Янагихара. Темная перевязь рук и ног

Вышел на русском языке второй — а на самом деле первый — роман автора нашумевшей в прошлом году «Маленькой жизни», под названием «Люди среди деревьев»

Текст: Андрей Мягков

Фото: Corpus.ru

Ханья Янагихара. Люди среди деревьев

Перевод с английского Виктора Сонькина

М.: АСТ, Corpus, 2018

Одно из первых ощущений, которые можно ясно сформулировать для себя после свежевыпущенной книги Янагихары — ощущение справедливости. Относится это, боже упаси, не к тексту — там со справедливостью как раз некоторые проблемы, — а к тому, что прославила писательницу именно «Маленькая жизнь», а не дебютные «Люди среди деревьев», которые добрались-то теперь до российского читателя во многом благодаря заслугам «младшенькой».

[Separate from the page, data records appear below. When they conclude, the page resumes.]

## Pimeloyl-ACP biosynthesis, BioC-BioH pathway, malonyl-ACP => pimeloyl-ACP (module M00572, partly present)
1. Malonyl-[acyl-carrier protein] => Malonyl-[acp] methyl ester. Reaction R09543. No gene of this genome is placed on this step.
2. Malonyl-[acp] methyl ester => 3-Ketoglutaryl-[acp] methyl ester. Malonyl-[acp] methyl ester + Malonyl-[acyl-carrier protein] <=> 3-Ketoglutaryl-[acp] methyl ester + CO2 + Acyl-carrier protein (R10115, EC 2.3.1.179). Catalysed by 3-oxoacyl-[acyl-carrier-protein] synthase II: fabF (WCY31_03505).
3. 3-Ketoglutaryl-[acp] methyl ester => 3-Hydroxyglutaryl-[acp] methyl ester. Reaction R10116. No gene of this genome is placed on this step.
4. 3-Hydroxyglutaryl-[acp] methyl ester => Enoylglutaryl-[acp] methyl ester. 3-Hydroxyglutaryl-[acp] methyl ester <=> Enoylglutaryl-[acp] methyl ester + H2O (R10117, EC 4.2.1.59). Catalysed by 3-hydroxyacyl-[acyl-carrier-protein] dehydratase: fabZ (WCY31_09375).
5. Enoylglutaryl-[acp] methyl ester => Glutaryl-[acp] methyl ester. Enoylglutaryl-[acp] methyl ester + NADPH + H+ <=> Glutaryl-[acp] methyl ester + NADP+ (R10118, EC 1.3.1.10). Catalysed by enoyl-[acyl-carrier protein] reductase I: fabI (WCY31_02800).
6. Glutaryl-[acp] methyl ester => 3-Ketopimeloyl-[acp] methyl ester. Glutaryl-[acp] methyl ester + Malonyl-[acyl-carrier protein] <=> 3-Ketopimeloyl-[acp] methyl ester + CO2 + Acyl-carrier protein (R10119, EC 2.3.1.179). Catalysed by 3-oxoacyl-[acyl-carrier-protein] synthase II: fabF.
7. 3-Ketopimeloyl-[acp] methyl ester => 3-Hydroxypimeloyl-[acp] methyl ester. Reaction R10120. No gene of this genome is placed on this step.
8. 3-Hydroxypimeloyl-[acp] methyl ester => Enoylpimeloyl-[acp] methyl ester. 3-Hydroxypimeloyl-[acp] methyl ester <=> Enoylpimeloyl-[acp] methyl ester + H2O (R10121, EC 4.2.1.59). Catalysed by 3-hydroxyacyl-[acyl-carrier-protein] dehydratase: fabZ.
9. Enoylpimeloyl-[acp] methyl ester => Pimeloyl-[acyl-carrier protein] methyl ester. Enoylpimeloyl-[acp] methyl ester + NADPH + H+ <=> Pimeloyl-[acyl-carrier protein] methyl ester + NADP+ (R10122, EC 1.3.1.10). Catalysed by enoyl-[acyl-carrier protein] reductase I: fabI.
10. Pimeloyl-[acyl-carrier protein] methyl ester => Pimeloyl-[acyl-carrier protein]. Reaction R09725. No gene of this genome is placed on this step.

## NAD biosynthesis, aspartate => quinolinate => NAD (module M00115, partly present)
1. L-Aspartate => Iminoaspartate. L-Aspartate + Oxygen <=> Iminoaspartate + Hydrogen peroxide (R00481, EC 1.4.3.16). Catalysed by L-aspartate oxidase: nadB (WCY31_10325).
2. Iminoaspartate => Quinolinate. Quinolinate + 2 H2O + Orthophosphate <=> Iminoaspartate + Glycerone phosphate (R04292, EC 2.5.1.72). Catalysed by quinolinate synthase: nadA (WCY31_09555).
3. Quinolinate => Nicotinate D-ribonucleotide. Nicotinate D-ribonucleotide + Diphosphate + CO2 <=> Quinolinate + 5-Phospho-alpha-D-ribose 1-diphosphate (R03348, EC 2.4.2.19). Catalysed by nicotinate-nucleotide pyrophosphorylase (carboxylating): nadC (WCY31_09550).
4. Nicotinate D-ribonucleotide => Deamino-NAD+. ATP + Nicotinate D-ribonucleotide <=> Diphosphate + Deamino-NAD+ (R03005, EC 2.7.7.18). Catalysed by nicotinate-nucleotide adenylyltransferase: nadD (WCY31_02785).
5. Deamino-NAD+ => NAD+. Reaction R00189 or R00257. No gene of this genome is placed on this step.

Впрочем, в том, что «Людей…» все-таки перевели на русский, справедливости ничуть не меньше — ведь дебют Янагихары сам по себе отличная книга, достоинств у которой на порядок больше, чем недостатков. Более того, несмотря на ряд очевидных параллелей, «Люди..» - роман принципиально другой, и сравнивать его с «Маленькой жизнью» не совсем корректно, но есть в жизни вещи, которые ты просто должен сделать и все. Так что сразу обозначим линию водораздела: «Маленькая жизнь» была небесспорным, но неоспоримо выдающимся текстом, тогда как «Люди среди деревьев» - просто «отличный роман», ничего, кроме алгебраической суммы двух этих слов, не обещающий. Все достаточно традиционно, никаких чудес — именно так стоит настраиваться людям, открывающим свежую книгу Янагихары с надеждой на что-то волшебное.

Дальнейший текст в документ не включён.